In October 2016, the Vladikavkaz Theological College ceased its activities due to the fact that it had not organized a full-fledged educational process that meets the modern requirements of the education system, which was required by the ongoing reform of the theological schools of the Russian Orthodox Church. At the same time, in the same autumn, an agreement was reached between the Vladikavkaz Diocese and the North Ossetian State University to open a theological department at this university.

On 27 December 2016, by the decision of the Holy Synod of the Russian Orthodox Church, he was appointed administrator of the Patriarchal Parishes in Armenia. On February 15, 2017, he met with Catholicos Karekin II.

On 4 December 2017, in accordance with the new regulations on awards, Patriarch Kirill of Moscow and All Russia was elevated to the rank of archbishop.

On 17 October 2019, at an extraordinary meeting of the Holy Synod of the ROC, he was appointed deputy chairman of the Department for External Church Relations while retaining the position of the ruling bishop of the Vladikavkaz diocese.

29 October 2019, by the decision of the Holy Synod of the ROC, he was appointed co-chairman of the working group on the coordination of bilateral relations between the Russian Orthodox Church and the Malankara Church.

On 11 March 2020, by the decision of the Holy Synod, he was appointed co-chairman of the Commission on Dialogue between the Russian Orthodox Church and the Ethiopian Church.

On 24 September 2021, by the decision of the Holy Synod of the ROC, he was released from the administration of the Vladikavkaz diocese and the post of the archimandrite of the Alan Assumption Monastery with an expression of gratitude for the labors incurred; he was appointed vicar of the Patriarch of Moscow and All Russia with the title "of Klin", with a stay in Moscow.

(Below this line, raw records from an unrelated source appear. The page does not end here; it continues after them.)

26. (No2)
   pmet_HMR_6780 [mitochondria] + 3.3467e-06 prot_P17735 [extracellular] -> 4-hydroxyphenylpyruvate [mitochondria] + glutamate [mitochondria]
   Genes: TAT

27. (No2)
   pmet_HMR_4197 [mitochondria] + 9.5785e-06 prot_Q6YP21 [extracellular] -> 2-oxoglutaramate [mitochondria] + alanine [mitochondria]
   Genes: KYAT3

28. (No2)
   7.1685e-07 prot_P49448 [extracellular] + pmet_HMR_3804 [mitochondria] -> glutamate [mitochondria] + H2O [mitochondria] + NADP+ [mitochondria]
   Genes: GLUD2

29. (reversible) (No2)
   6.9514e-07 prot_P49448 [extracellular] + pmet_HMR_3804_REV [mitochondria] -> AKG [mitochondria] + 2 H+ [mitochondria] + NADPH [mitochondria] + NH3 [mitochondria]
   Genes: GLUD2

30. (No2)
   pmet_HMR_3802 [mitochondria] + 2.1368e-06 prot_P49448 [extracellular] -> glutamate [mitochondria] + H2O [mitochondria] + NAD+ [mitochondria]
   Genes: GLUD2

31. (reversible) (No2)
   3.3467e-06 prot_P49448 [extracellular] + pmet_HMR_3802_REV [mitochondria] -> AKG [mitochondria] + 2 H+ [mitochondria] + NADH [mitochondria] + NH3 [mitochondria]
   Genes: GLUD2

32. (arm)
   asparagine + H2O -> pmet_HMR_3862  (mitochondria)
   Genes: ASRGL1 or ASPG

33. (No1)
   pmet_HMR_3862 [mitochondria] + 8.7078e-05 prot_Q7L266 [extracellular] -> aspartate [mitochondria] + H+ [mitochondria] + NH3 [mitochondria]
   Genes: ASRGL1

34. (No2)
   pmet_HMR_3862 [mitochondria] + 7.5075e-06 prot_Q86U10 [extracellular] -> aspartate [mitochondria] + H+ [mitochondria] + NH3 [mitochondria]
   Genes: ASPG

35. (No1)
   GSSG [mitochondria] + H+ [mitochondria] + NADPH [mitochondria] + 1.3228e-06 prot_P00390 [extracellular] -> 2 GSH [mitochondria] + NADP+ [mitochondria]
   Genes: GSR

36. (No1)
   2 ATP [mitochondria] + CO2 [mitochondria] + H2O [mitochondria] + NH3 [mitochondria] + 4.8478e-05 prot_P31327 [extracellular] -> 2 ADP [mitochondria] + carbamoyl-phosphate [mitochondria] + 2 H+ [mitochondria] + Pi [mitochondria]
   Genes: CPS1

37. (No1)
   2 ATP [mitochondria] + HCO3- [mitochondria] + NH3 [mitochondria] + 4.8478e-05 prot_P31327 [extracellular] -> 2 ADP [mitochondria] + carbamoyl-phosphate [mitochondria] + H+ [mitochondria] + Pi [mitochondria]
   Genes: CPS1

38. (No1)
   glutamine [mitochondria] + H2O [mitochondria] + 1.2626e-05 prot_O94925 [extracellular] -> glutamate [mitochondria] + H+ [mitochondria] + NH3 [mitochondria]
   Genes: GLS

39. (No1)
   GSSG [cytosol] + H+ [cytosol] + NADPH [cytosol] + 1.3228e-06 prot_P00390 [extracellular] -> 2 GSH [cytosol] + NADP+ [cytosol]
   Genes: GSR

40. (No1)
   D-aspartate [peroxisome] + H2O [peroxisome] + O2 [peroxisome] + 4.3745e-07 prot_Q99489 [extracellular] -> H+ [peroxisome] + H2O2 [peroxisome] + NH3 [peroxisome] + OAA [peroxisome]
   Genes: DDO

41. (arm)
   H2O + N-acetyl-L-aspartate -> pmet_HMR_8628  (cytosol)
   Genes: ASPA or ACY3

42. (No1)
   2.3946e-06 prot_P45381 [extracellular] + pmet_HMR_8628 [cytosol] -> acetate [cytosol] + aspartate [cytosol]
   Genes: ASPA

43. (reversible) (arm)
   acetate + asparagine -> pmet_HMR_6969_REV  (cytosol)
   Genes: ASPA or ACY3

44. (reversible) (No1)
   2.3946e-06 prot_P45381 [extracellular] + pmet_HMR_6969_REV [cytosol] -> H2O [cytosol] + N-acetyl-L-asparagine [cytosol]
   Genes: ASPA

45. (arm)
   H2O + N-acetyl-L-asparagine -> pmet_HMR_6969  (cytosol)
   Genes: ASPA or ACY3

46. (No1)
   pmet_HMR_6969 [cytosol] + 2.3946e-06 prot_P45381 [extracellular] -> acetate [cytosol] + asparagine [cytosol]
   Genes: ASPA

47. (arm)
   asparagine + H2O -> pmet_HMR_4172  (cytosol)
   Genes: ASRGL1 or ASPG

48. (No1)
   8.7078e-05 prot_Q7L266 [extracellular] + pmet_HMR_4172 [cytosol] -> aspartate [cytosol] + H+ [cytosol] + NH3 [cytosol]
   Genes: ASRGL1

49. (No1)
   aspartate [cytosol] + ATP [cytosol] + citrulline [cytosol] + 2.145e-05 prot_P00966 [extracellular] -> AMP [cytosol] + argininosuccinate [cytosol] + H+ [cytosol] + PPi [cytosol]
   Genes: ASS1

50. (reversible) (arm)
   argininosuccinate -> pmet_HMR_3813_REV  (cytosol)
   Genes: ASL or CRCP

51. (reversible) (No1)
   8.4688e-05 prot_P04424 [extracellular] + pmet_HMR_3813_REV [cytosol] -> arginine [cytosol] + fumarate [cytosol]
   Genes: ASL

52. (arm)
   arginine + fumarate -> pmet_HMR_3813  (cytosol)
   Genes: ASL or CRCP

53. (No1)
   pmet_HMR_3813 [cytosol] + 8.0515e-06 prot_P04424 [extracellular] -> argininosuccinate [cytosol]
   Genes: ASL

54. (No2)
   pmet_HMR_3813 [cytosol] + 8.0515e-06 prot_O75575 [extracellular] -> argininosuccinate [cytosol]
   Genes: CRCP

55. (reversible) (No2)
   8.4688e-05 prot_O75575 [extracellular] + pmet_HMR_3813_REV [cytosol] -> arginine [cytosol] + fumarate [cytosol]
   Genes: CRCP

56. (arm)
   AKG + aspartate -> pmet_HMR_3829  (cytosol)
   Genes: GOT1 or GOT1L1

57. (No1)
   pmet_HMR_3829 [cytosol] + 8.6266e-07 prot_P17174 [extracellular] -> glutamate [cytosol] + OAA [cytosol]
   Genes: GOT1

58. (arm)
   ATP + glutamate + NH3 -> pmet_HMR_3890  (cytosol)
   Genes: GLUL or LGSN

59. (No1)
   pmet_HMR_3890 [cytosol] + 5.2709e-06 prot_P15104 [extracellular] -> ADP [cytosol] + glutamine [cytosol] + Pi [cytosol]
   Genes: GLUL

60. (No1)
   aspartate [cytosol] + ATP [cytosol] + glutamine [cytosol] + H2O [cytosol] + 0.0001634 prot_P08243 [extracellular] -> AMP [cytosol] + asparagine [cytosol] + glutamate [cytosol] + H+ [cytosol] + PPi [cytosol]
   Genes: ASNS

61. (reversible) (arm)
   glutamate + OAA -> pmet_HMR_3829_REV  (cytosol)
   Genes: GOT1 or GOT1L1

62. (reversible) (No1)
   8.6266e-07 prot_P17174 [extracellular] + pmet_HMR_3829_REV [cytosol] -> AKG [cytosol] + aspartate [cytosol]
   Genes: GOT1

63. (No1)
   AKG [cytosol] + alanine [cytosol] + 2.4719e-06 prot_P24298 [extracellular] -> glutamate [cytosol] + pyruvate [cytosol]
   Genes: GPT

64. (reversible) (No1)
   glutamate [cytosol] + pyruvate [cytosol] + 3.215e-05 prot_P24298 [extracellular] -> AKG [cytosol] + alanine [cytosol]
   Genes: GPT

65. (No1)
   (S)-2-aminobutanoate [cytosol] + AKG [cytosol] + 2.4719e-06 prot_P24298 [extracellular] -> 2-oxobutyrate [cytosol] + glutamate [cytosol]
   Genes: GPT

66. (reversible) (No1)
   2-oxobutyrate [cytosol] + glutamate [cytosol] + 2.4719e-06 prot_P24298 [extracellular] -> (S)-2-aminobutanoate [cytosol] + AKG [cytosol]
   Genes: GPT

67. (reversible)
   alanine -> D-alanine  (cytosol)
   Genes: PLPBP

68. HMR_7642
   D-alanine -> alanine  (cytosol)
   Genes: PLPBP

69. (No1)
   glutamine [cytosol] + pyruvate [cytosol] + 9.5785e-06 prot_Q16773 [extracellular] -> 2-oxoglutaramate [cytosol] + alanine [cytosol]
   Genes: KYAT1

70. (No1)
   2-oxoglutaramate [cytosol] + H2O [cytosol] + 1.5873e-05 prot_Q9NQR4 [extracellular] -> AKG [cytosol] + H+ [cytosol] + NH3 [cytosol]
   Genes: NIT2

71. (No1)
   aspartate [cytosol] + 1.3603e-06 prot_P07954 [extracellular] -> fumarate [cytosol] + H+ [cytosol] + NH3 [cytosol]
   Genes: FH

72. (reversible) (No2)
   2.2474e-07 prot_Q8NHS2 [extracellular] + pmet_HMR_3829_REV [cytosol] -> AKG [cytosol] + aspartate [cytosol]
   Genes: GOT1L1

73. (No2)
   pmet_HMR_3890 [cytosol] + 5.2709e-06 prot_Q5TDP6 [extracellular] -> ADP [cytosol] + glutamine [cytosol] + Pi [cytosol]
   Genes: LGSN

74. (No2)
   pmet_HMR_3829 [cytosol] + 2.2474e-07 prot_Q8NHS2 [extracellular] -> glutamate [cytosol] + OAA [cytosol]
   Genes: GOT1L1

75. (No2)
   7.5075e-06 prot_Q86U10 [extracellular] + pmet_HMR_4172 [cytosol] -> aspartate [cytosol] + H+ [cytosol] + NH3 [cytosol]
   Genes: ASPG

76. (No2)
   pmet_HMR_6969 [cytosol] + 9.1676e-05 prot_Q96HD9 [extracellular] -> acetate [cytosol] + asparagine [cytosol]
   Genes: ACY3

77. (reversible) (No2)
   9.1676e-05 prot_Q96HD9 [extracellular] + pmet_HMR_6969_REV [cytosol] -> H2O [cytosol] + N-acetyl-L-asparagine [cytosol]
   Genes: ACY3

78. (No2)
   9.1676e-05 prot_Q96HD9 [extracellular] + pmet_HMR_8628 [cytosol] -> acetate [cytosol] + aspartate [cytosol]
   Genes: ACY3

Subsystem: Alanine, aspartate and glutamate metabolism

In addition, in view of the "numerous appeals of the clergy of the Orthodox Church of Alexandria to His Holiness Patriarch Kirill of Moscow and All Russia with a request to accept them under the omophorion of the Moscow Patriarchate," he was instructed to "submit proposals to the Holy Synod after a thorough study of the received appeals".

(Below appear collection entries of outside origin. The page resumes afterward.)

Further reactions
L-Aspartate => 4-Phospho-L-aspartate. ATP + L-Aspartate <=> ADP + 4-Phospho-L-aspartate (R00480, EC 2.7.2.4). Catalysed by aspartate kinase: SJ05684_c26290.
4-Phospho-L-aspartate => L-Aspartate 4-semialdehyde. L-Aspartate 4-semialdehyde + Orthophosphate + NADP+ <=> 4-Phospho-L-aspartate + NADPH + H+ (R02291, EC 1.2.1.11). Catalysed by aspartate-semialdehyde dehydrogenase: SJ05684_c33390.
Links 2-Oxoglutarate + L-Phenylalanine and L-Glutamate + Phenylpyruvate. L-Phenylalanine + 2-Oxoglutarate <=> Phenylpyruvate + L-Glutamate (R00694, EC 2.6.1.1). Catalysed by aspartate aminotransferase: SJ05684_c23620, SJ05684_c33170.
Links 2-Oxoglutarate + L-Tyrosine and L-Glutamate + 3-(4-Hydroxyphenyl)pyruvate. L-Tyrosine + 2-Oxoglutarate <=> 3-(4-Hydroxyphenyl)pyruvate + L-Glutamate (R00734, EC 2.6.1.1). Catalysed by aspartate aminotransferase: SJ05684_c23620, SJ05684_c33170.
2-Oxoglutarate => Succinyl-CoA. 2-Oxoglutarate + CoA + NAD+ <=> Succinyl-CoA + CO2 + NADH + H+ (R08549, EC 1.2.1.105). Catalysed by 2-oxoglutarate dehydrogenase E1 component: SJ05684_c31320; dihydrolipoyl dehydrogenase: SJ05684_c12930, SJ05684_c29510, SJ05684_c31270; 2-oxoglutarate dehydrogenase E2 component (dihydrolipoamide succinyltransferase): SJ05684_b47260, SJ05684_c31310.
2-Oxoadipate => Glutaryl-CoA. 2-Oxoadipate + CoA + NAD+ <=> Glutaryl-CoA + CO2 + NADH + H+ (R01933, EC 1.2.1.-). Catalysed by dihydrolipoyl dehydrogenase: SJ05684_c12930, SJ05684_c29510, SJ05684_c31270; 2-oxoglutarate dehydrogenase E2 component (dihydrolipoamide succinyltransferase): SJ05684_b47260, SJ05684_c31310.
Pyruvate => Acetyl-CoA. Pyruvate + CoA + NAD+ <=> Acetyl-CoA + CO2 + NADH + H+ (R00209, EC 1.2.1.104). Catalysed by pyruvate dehydrogenase E1 component subunit alpha: SJ05684_c12880; pyruvate dehydrogenase E1 component subunit beta: SJ05684_c12890; dihydrolipoyl dehydrogenase: SJ05684_c12930, SJ05684_c29510, SJ05684_c31270; pyruvate dehydrogenase E2 component (dihydrolipoyllysine-residue acetyltransferase): SJ05684_b47870, SJ05684_c12900.
3-Methyl-2-oxobutanoic acid => 2-Methylpropanoyl-CoA. 3-Methyl-2-oxobutanoic acid + CoA + NAD+ <=> 2-Methylpropanoyl-CoA + CO2 + NADH + H+ (R01210, EC 1.2.1.25). Catalysed by 2-oxoisovalerate dehydrogenase E1 component subunit alpha: SJ05684_c29480; 2-oxoisovalerate dehydrogenase E1 component subunit beta: SJ05684_c29490; dihydrolipoyl dehydrogenase: SJ05684_c12930, SJ05684_c29510, SJ05684_c31270; 2-oxoisovalerate dehydrogenase E2 component (dihydrolipoyl transacylase): SJ05684_c29500; 2-oxoisovalerate dehydrogenase E1 component: SJ05684_b47270.
2-Oxobutanoate <=> (S)-2-Aminobutanoate. (S)-2-Aminobutanoate + 2-Oxoglutarate <=> 2-Oxobutanoate + L-Glutamate (R10991, EC 2.6.1.42). Catalysed by branched-chain amino acid aminotransferase: SJ05684_c05950, SJ05684_c35570.
(S)-3-Methyl-2-oxopentanoic acid => (S)-2-Methylbutanoyl-CoA. (S)-3-Methyl-2-oxopentanoic acid + CoA + NAD+ <=> (S)-2-Methylbutanoyl-CoA + CO2 + NADH + H+ (R03171, EC 1.2.1.25). Catalysed by 2-oxoisovalerate dehydrogenase E1 component subunit alpha: SJ05684_c29480; 2-oxoisovalerate dehydrogenase E1 component subunit beta: SJ05684_c29490; dihydrolipoyl dehydrogenase: SJ05684_c12930, SJ05684_c29510, SJ05684_c31270; 2-oxoisovalerate dehydrogenase E2 component (dihydrolipoyl transacylase): SJ05684_c29500; 2-oxoisovalerate dehydrogenase E1 component: SJ05684_b47270.
Oxaloacetate <=> L-Aspartate. L-Aspartate + 2-Oxoglutarate <=> Oxaloacetate + L-Glutamate (R00355, EC 2.6.1.1). Catalysed by aspartate aminotransferase: SJ05684_c23620, SJ05684_c33170.
alpha-Isopropylmalate => (2R,3S)-3-Isopropylmalate. (2R,3S)-3-Isopropylmalate <=> alpha-Isopropylmalate (R10170, EC 4.2.1.33). Catalysed by 3-isopropylmalate/(R)-2-methylmalate dehydratase large subunit: SJ05684_c31610; 3-isopropylmalate/(R)-2-methylmalate dehydratase small subunit: SJ05684_c31930.
(2R,3S)-3-Isopropylmalate => 4-Methyl-2-oxopentanoate. (2R,3S)-3-Isopropylmalate + NAD+ <=> 4-Methyl-2-oxopentanoate + CO2 + NADH + H+ (R10052, EC 1.1.1.85). Catalysed by 3-isopropylmalate dehydrogenase: SJ05684_c33360.
4-Methyl-2-oxopentanoate <=> L-Leucine. L-Leucine + 2-Oxoglutarate <=> 4-Methyl-2-oxopentanoate + L-Glutamate (R01090, EC 2.6.1.42). Catalysed by branched-chain amino acid aminotransferase: SJ05684_c05950, SJ05684_c35570.
4-Methyl-2-oxopentanoate => 3-Methylbutanoyl-CoA. 4-Methyl-2-oxopentanoate + CoA + NAD+ <=> 3-Methylbutanoyl-CoA + CO2 + NADH + H+ (R01651, EC 1.2.1.25). Catalysed by 2-oxoisovalerate dehydrogenase E1 component subunit alpha: SJ05684_c29480; 2-oxoisovalerate dehydrogenase E1 component subunit beta: SJ05684_c29490; dihydrolipoyl dehydrogenase: SJ05684_c12930, SJ05684_c29510, SJ05684_c31270; 2-oxoisovalerate dehydrogenase E2 component (dihydrolipoyl transacylase): SJ05684_c29500; 2-oxoisovalerate dehydrogenase E1 component: SJ05684_b47270.
L-Alanine <=> Pyruvate. L-Alanine + Glyoxylate <=> Pyruvate + Glycine (R00369, EC 2.6.1.44). Catalysed by alanine-glyoxylate transaminase / serine-glyoxylate transaminase / serine-pyruvate transaminase: SJ05684_b48770.
2-(2'-Methylthio)ethylmalic acid <=> 3-(2'-Methylthio)ethylmalic acid (R08620, EC 4.2.1.170). Catalysed by 3-isopropylmalate/(R)-2-methylmalate dehydratase large subunit: SJ05684_c31610.
Links 2-Oxo-5-methylthiopentanoic acid and Homomethionine. 2-Oxo-5-methylthiopentanoic acid + L-Amino acid <=> Homomethionine + 2-Oxo acid (R08622, EC 2.6.1.-). Catalysed by branched-chain amino acid aminotransferase: SJ05684_c05950, SJ05684_c35570.
2-(3'-Methylthio)propylmalic acid <=> 3-(3'-Methylthio)propylmalic acid (R08624, EC 4.2.1.170). Catalysed by 3-isopropylmalate/(R)-2-methylmalate dehydratase large subunit: SJ05684_c31610.
Links 2-Oxo-6-methylthiohexanoic acid and Dihomomethionine. 2-Oxo-6-methylthiohexanoic acid + L-Amino acid <=> Dihomomethionine + 2-Oxo acid (R08626, EC 2.6.1.-). Catalysed by branched-chain amino acid aminotransferase: SJ05684_c05950, SJ05684_c35570.
2-(4'-Methylthio)butylmalic acid <=> 3-(4'-Methylthio)butylmalic acid (R08628, EC 4.2.1.170). Catalysed by 3-isopropylmalate/(R)-2-methylmalate dehydratase large subunit: SJ05684_c31610.
2-(5'-Methylthio)pentylmalic acid <=> 3-(5'-Methylthio)pentylmalic acid (R08634, EC 4.2.1.170). Catalysed by 3-isopropylmalate/(R)-2-methylmalate dehydratase large subunit: SJ05684_c31610.
2-(6'-Methylthio)hexylmalic acid <=> 3-(6'-Methylthio)hexylmalic acid (R08641, EC 4.2.1.170). Catalysed by 3-isopropylmalate/(R)-2-methylmalate dehydratase large subunit: SJ05684_c31610.
2-(7'-Methylthio)heptylmalic acid <=> 3-(7'-Methylthio)heptylmalic acid (R08645, EC 4.2.1.170). Catalysed by 3-isopropylmalate/(R)-2-methylmalate dehydratase large subunit: SJ05684_c31610.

On 15 October 2021, by the decision of the Holy Synod of the ROC, in connection with the formation of the Diocese of Yerevan and Armenia, he was appointed its administrator, while retaining the post of deputy chairman of the Department for External Church Relations.

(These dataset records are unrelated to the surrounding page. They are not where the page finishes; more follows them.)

[Reaction sequence 17]
Step 1: Pantothenate <=> D-4'-Phosphopantothenate. ATP + Pantothenate <=> ADP + D-4'-Phosphopantothenate (R03018, EC 2.7.1.33). Catalysed by type III pantothenate kinase: FGM00_00695.
Step 2: D-4'-Phosphopantothenate <=> (R)-4'-Phosphopantothenoyl-L-cysteine. CTP + D-4'-Phosphopantothenate + L-Cysteine <=> CMP + Diphosphate + (R)-4'-Phosphopantothenoyl-L-cysteine (R04231, EC 6.3.2.5). Catalysed by phosphopantothenoylcysteine decarboxylase / phosphopantothenate---cysteine ligase: coaBC (FGM00_09100).
Step 3: (R)-4'-Phosphopantothenoyl-L-cysteine <=> Pantetheine 4'-phosphate. (R)-4'-Phosphopantothenoyl-L-cysteine <=> Pantetheine 4'-phosphate + CO2 (R03269, EC 4.1.1.36). Catalysed by phosphopantothenoylcysteine decarboxylase / phosphopantothenate---cysteine ligase: coaBC.
Step 4: Pantetheine 4'-phosphate <=> Dephospho-CoA. ATP + Pantetheine 4'-phosphate <=> Diphosphate + Dephospho-CoA (R03035, EC 2.7.7.3). Catalysed by pantetheine-phosphate adenylyltransferase: coaD (FGM00_03330).
Step 5: Dephospho-CoA <=> CoA. ATP + Dephospho-CoA <=> ADP + CoA (R00130, EC 2.7.1.24). Catalysed by dephospho-CoA kinase: FGM00_09070.

[Reaction sequence 18]
Step 1: Pimeloyl-[acyl-carrier protein] <=> 8-Amino-7-oxononanoate. Pimeloyl-[acyl-carrier protein] + L-Alanine <=> 8-Amino-7-oxononanoate + Acyl-carrier protein + CO2 (R10124, EC 2.3.1.47). Catalysed by 8-amino-7-oxononanoate synthase: FGM00_05570, FGM00_19335.
Step 2: New starting compound: Pimeloyl-CoA <=> 8-Amino-7-oxononanoate. Pimeloyl-CoA + L-Alanine <=> 8-Amino-7-oxononanoate + CoA + CO2 (R03210, EC 2.3.1.47). Catalysed by 8-amino-7-oxononanoate synthase: FGM00_05570, FGM00_19335.
Step 3: 8-Amino-7-oxononanoate <=> 7,8-Diaminononanoate. S-Adenosyl-L-methionine + 8-Amino-7-oxononanoate <=> S-Adenosyl-4-methylthio-2-oxobutanoate + 7,8-Diaminononanoate (R03231, EC 2.6.1.62). Catalysed by adenosylmethionine---8-amino-7-oxononanoate aminotransferase: bioA (FGM00_19350).
Step 4: 7,8-Diaminononanoate <=> Dethiobiotin. ATP + 7,8-Diaminononanoate + CO2 <=> ADP + Orthophosphate + Dethiobiotin (R03182, EC 6.3.3.3). Catalysed by dethiobiotin synthetase: bioD (FGM00_19345).
Step 5: Dethiobiotin <=> Biotin. Dethiobiotin + Sulfur donor + 2 S-Adenosyl-L-methionine + 2 e- + 2 H+ <=> Biotin + 2 L-Methionine + 2 5'-Deoxyadenosine (R01078, EC 2.8.1.6). Catalysed by biotin synthase: bioB (FGM00_19365).

[Reaction sequence 19]
Step 1: UDP-N-acetyl-alpha-D-glucosamine <=> UDP-N-acetyl-2-amino-2-deoxy-D-glucuronate. UDP-N-acetyl-alpha-D-glucosamine + 2 NAD+ + H2O <=> UDP-N-acetyl-2-amino-2-deoxy-D-glucuronate + 2 NADH + 2 H+ (R00421, EC 1.1.1.136). Catalysed by UDP-N-acetyl-D-glucosamine/UDP-N-acetyl-D-galactosamine dehydrogenase: FGM00_05955.
Step 2: UDP-N-acetyl-2-amino-2-deoxy-D-glucuronate <=> UDP-2-acetamido-2-deoxy-alpha-D-ribo-hex-3-uluronate. UDP-N-acetyl-2-amino-2-deoxy-D-glucuronate + NAD+ <=> UDP-2-acetamido-2-deoxy-alpha-D-ribo-hex-3-uluronate + NADH + H+ (R10140, EC 1.1.1.335). Catalysed by UDP-N-acetyl-2-amino-2-deoxyglucuronate dehydrogenase: FGM00_16580; UDP-N-acetyl-2-amino-2-deoxyglucuronate dehydrogenase: FGM00_13935.
Step 3: UDP-2-acetamido-2-deoxy-alpha-D-ribo-hex-3-uluronate <=> UDP-2-acetamido-3-amino-2,3-dideoxy-alpha-D-glucuronate. UDP-2-acetamido-2-deoxy-alpha-D-ribo-hex-3-uluronate + L-Glutamate <=> UDP-2-acetamido-3-amino-2,3-dideoxy-alpha-D-glucuronate + 2-Oxoglutarate (R10141, EC 2.6.1.98). Catalysed by UDP-2-acetamido-2-deoxy-ribo-hexuluronate aminotransferase: FGM00_14600.
Step 4: UDP-2-acetamido-3-amino-2,3-dideoxy-alpha-D-glucuronate <=> UDP-2,3-diacetamido-2,3-dideoxy-alpha-D-glucuronate. Acetyl-CoA + UDP-2-acetamido-3-amino-2,3-dideoxy-alpha-D-glucuronate <=> CoA + UDP-2,3-diacetamido-2,3-dideoxy-alpha-D-glucuronate (R10100, EC 2.3.1.201). Catalysed by UDP-2-acetamido-3-amino-2,3-dideoxy-glucuronate N-acetyltransferase: FGM00_16575.
Step 5: UDP-2,3-diacetamido-2,3-dideoxy-alpha-D-glucuronate <=> UDP-2,3-diacetamido-2,3-dideoxy-alpha-D-mannuronate (R09600, EC 5.1.3.23). Catalysed by UDP-GlcNAc3NAcA epimerase: FGM00_16585.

On 29 December 2021, by the decision of the Holy Synod, he was appointed Patriarchal Exarch of Africa with the assignment of the administration of the North African Diocese and the interim administration of the South African Diocese and the dismissal of the deputy chairman of the DECR and the preservation of the interim administration of the Yerevan-Armenian Diocese.

On 7 January 2022, in the Cathedral of Christ the Savior in Moscow, Patriarch Kirill of Moscow and All Russia elevated him to the rank of Metropolitan.

On 22 November 2022, Leonid was defrocked by the Holy Synod of the Patriarchate of Alexandria and All Africa for "… a series of canonical offenses", such as "inheritance in the jurisdiction of the Church’s pontificate, distribution of the holy myrrh, enticing local clergy and, propagating ethno-tribalism, or ethno-phyletism". Metropolitan Leonid stated that this decision is "canonically insignificant" and will have absolutely no effect on his ministry: "Only the Church in which I serve can deprive me of my dignity. ...it's like if the President of Russia by his decree dismissed the Minister of Defense of Great Britain". On December 29, 2022, the Holy Synod of the Russian Orthodox Church, reacting to this, decided: "based on the universally recognized principle rooted in the canons and tradition of the non-jurisdiction of the clergy of one autocephalous Church to the court of another autocephalous Church, to consider the decision of the Synod of the Patriarchate of Alexandria on the "defrocking" of the Patriarchal exarch of Africa, Metropolitan Leonid of Klin, and all other similar decisions regarding the clergy of the Russian Orthodox Churches that have no canonical force and are invalid".

On 21 June 2023 he decried the May 2022 self-declared separation of the Ukrainian Orthodox Church (Moscow Patriarchate) of the ROC and declared that the Russian Orthodox Church would absorb its dioceses in areas of Ukraine occupied by Russia (in the Russian invasion of Ukraine).